Softbank Group Corp, a leading shareholder in the holding company of US office-sharing start-up WeWork, has urged it to shelve a planned initial public offering (IPO) on concerns over the valuation, the Financial Times reported on Monday.
A Softbank spokeswoman declined to comment on the report, which cited sources familiar with the matter.
Investor skepticism has already forced money-losing The We Company to consider slashing its IPO valuation to a little more than US$20 billion, sources said last week.
That followed weak initial trading at other start-ups, including Softbank-backed Uber Technologies Inc.
While Softbank and its US$100 billion Vision Fund emphasize their long-term investing credentials, founder and CEO Masayoshi Son has set out an ambitious IPO pipeline for tech investments spanning ride-hailing, fintech and health start-ups.
Putting The We Company’s offering on hold would disrupt that schedule at a time when Softbank is seeking funds from investors for a second Vision Fund.
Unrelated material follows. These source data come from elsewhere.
71. phosphatidyl-N,N-dimethylethanolamine methyltransferase (1-18:0, 2-18:1), ER membrane (r_2510), EC 2.1.1.17, 2.1.1.71
   S-adenosyl-L-methionine + phosphatidyl-N,N-dimethylethanolamine (1-18:0, 2-18:1) -> H+ + S-adenosyl-L-homocysteine + phosphatidylcholine (1-18:0, 2-18:1)  (endoplasmic reticulum membrane)
   Genes: OPI3
   Evidence: PMID 22345606

72. ethanolaminephosphotransferase (1-18:1, 2-18:1), ER membrane (r_2527), EC 2.7.8.1, 2.7.8.2
   diglyceride (1-18:1, 2-18:1) + CDP-ethanolamine -> H+ + CMP + phosphatidylethanolamine (1-18:1, 2-18:1)  (endoplasmic reticulum membrane)
   Genes: EPT1
   Evidence: PMID 22345606

73. cholinephosphotransferase (1-16:0, 2-16:1), ER membrane (r_2528), EC 2.7.8.1, 2.7.8.2
   diglyceride (1-16:0, 2-16:1) + CDP-choline -> H+ + CMP + phosphatidylcholine (1-16:0, 2-16:1)  (endoplasmic reticulum membrane)
   Genes: EPT1 or CPT1
   Evidence: PMID 22345606

74. cholinephosphotransferase (1-16:1, 2-16:1), ER membrane (r_2529), EC 2.7.8.1, 2.7.8.2
   diglyceride (1-16:1, 2-16:1) + CDP-choline -> H+ + CMP + phosphatidylcholine (1-16:1, 2-16:1)  (endoplasmic reticulum membrane)
   Genes: EPT1 or CPT1
   Evidence: PMID 22345606

75. cholinephosphotransferase (1-18:0, 2-16:1), ER membrane (r_2530), EC 2.7.8.1, 2.7.8.2
   diglyceride (1-18:0, 2-16:1) + CDP-choline -> H+ + CMP + phosphatidylcholine (1-18:0, 2-16:1)  (endoplasmic reticulum membrane)
   Genes: EPT1 or CPT1
   Evidence: PMID 22345606

76. cholinephosphotransferase (1-18:1, 2-16:1), ER membrane (r_2531), EC 2.7.8.1, 2.7.8.2
   diglyceride (1-18:1, 2-16:1) + CDP-choline -> H+ + CMP + phosphatidylcholine (1-18:1, 2-16:1)  (endoplasmic reticulum membrane)
   Genes: EPT1 or CPT1
   Evidence: PMID 22345606

77. cholinephosphotransferase (1-16:0, 2-18:1), ER membrane (r_2532), EC 2.7.8.1, 2.7.8.2
   diglyceride (1-16:0, 2-18:1) + CDP-choline -> H+ + CMP + phosphatidylcholine (1-16:0, 2-18:1)  (endoplasmic reticulum membrane)
   Genes: EPT1 or CPT1
   Evidence: PMID 22345606

78. cholinephosphotransferase (1-16:1, 2-18:1), ER membrane (r_2533), EC 2.7.8.1, 2.7.8.2
   diglyceride (1-16:1, 2-18:1) + CDP-choline -> H+ + CMP + phosphatidylcholine (1-16:1, 2-18:1)  (endoplasmic reticulum membrane)
   Genes: EPT1 or CPT1
   Evidence: PMID 22345606

79. cholinephosphotransferase (1-18:0, 2-18:1), ER membrane (r_2534), EC 2.7.8.1, 2.7.8.2
   diglyceride (1-18:0, 2-18:1) + CDP-choline -> H+ + CMP + phosphatidylcholine (1-18:0, 2-18:1)  (endoplasmic reticulum membrane)
   Genes: EPT1 or CPT1
   Evidence: PMID 22345606

80. cholinephosphotransferase (1-18:1, 2-18:1), ER membrane (r_2535), EC 2.7.8.1, 2.7.8.2
   diglyceride (1-18:1, 2-18:1) + CDP-choline -> H+ + CMP + phosphatidylcholine (1-18:1, 2-18:1)  (endoplasmic reticulum membrane)
   Genes: EPT1 or CPT1
   Evidence: PMID 22345606

81. lysoPC acyltransferase (1-16:0, 2-16:1), mitochondrial membrane (r_2812)
   1-acylglycerophosphocholine (16:0) + palmitoleoyl-CoA(4-) -> phosphatidylcholine (1-16:0, 2-16:1) + coenzyme A  (mitochondrial membrane)

82. lysoPC acyltransferase (1-16:0, 2-18:1), mitochondrial membrane (r_2813)
   1-acylglycerophosphocholine (16:0) + oleoyl-CoA -> phosphatidylcholine (1-16:0, 2-18:1) + coenzyme A  (mitochondrial membrane)

83. lysoPC acyltransferase (1-16:1, 2-16:1), mitochondrial membrane (r_2814)
   1-acylglycerophosphocholine (16:1) + palmitoleoyl-CoA(4-) -> phosphatidylcholine (1-16:1, 2-16:1) + coenzyme A  (mitochondrial membrane)

84. lysoPC acyltransferase (1-16:1, 2-18:1), mitochondrial membrane (r_2815)
   1-acylglycerophosphocholine (16:1) + oleoyl-CoA -> phosphatidylcholine (1-16:1, 2-18:1) + coenzyme A  (mitochondrial membrane)

85. lysoPC acyltransferase (1-18:0, 2-16:1), mitochondrial membrane (r_2816)
   1-acylglycerophosphocholine (18:0) + palmitoleoyl-CoA(4-) -> phosphatidylcholine (1-18:0, 2-16:1) + coenzyme A  (mitochondrial membrane)

86. lysoPC acyltransferase (1-18:0, 2-18:1), mitochondrial membrane (r_2817)
   1-acylglycerophosphocholine (18:0) + oleoyl-CoA -> phosphatidylcholine (1-18:0, 2-18:1) + coenzyme A  (mitochondrial membrane)

87. lysoPC acyltransferase (1-18:1, 2-16:1), mitochondrial membrane (r_2818)
   1-acylglycerophosphocholine (18:1) + palmitoleoyl-CoA(4-) -> phosphatidylcholine (1-18:1, 2-16:1) + coenzyme A  (mitochondrial membrane)

88. lysoPC acyltransferase (1-18:1, 2-18:1), mitochondrial membrane (r_2819)
   1-acylglycerophosphocholine (18:1) + oleoyl-CoA -> phosphatidylcholine (1-18:1, 2-18:1) + coenzyme A  (mitochondrial membrane)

Softbank made a followup investment in We Company, one of its biggest tech bets, at a US$47 billion valuation earlier this year — a number widely treated with skepticism by analysts.
Sanford C. Bernstein analyst Chris Lane said that if The We Company halts the IPO, Softbank could come up with an alternative funding plan for the start-up, which he estimates needs US$9 billion in funding to become cash-flow positive.
Tech conglomerate Softbank has burned through much of the US$100 billion raised by its first Vision Fund in just two years, recording big paper gains on internal revaluations of its tech investments.
At the end of June the fund recorded the value of US$71 billion invested in 83 investments as having grown by US$20 billion. Since then the share price of portfolio companies Uber and Slack Technologies Inc have both fallen by about one-third.
Softbank said that many investments receive a vote of confidence as third parties come in as coinvestors or by making follow-on investments at the same or higher valuations.
In the case of The We Company’s US$47 billion valuation, if a tech company shelves an IPO due to a lower valuation than expected, investors are generally expected to take that fall into account when appraising their stakes.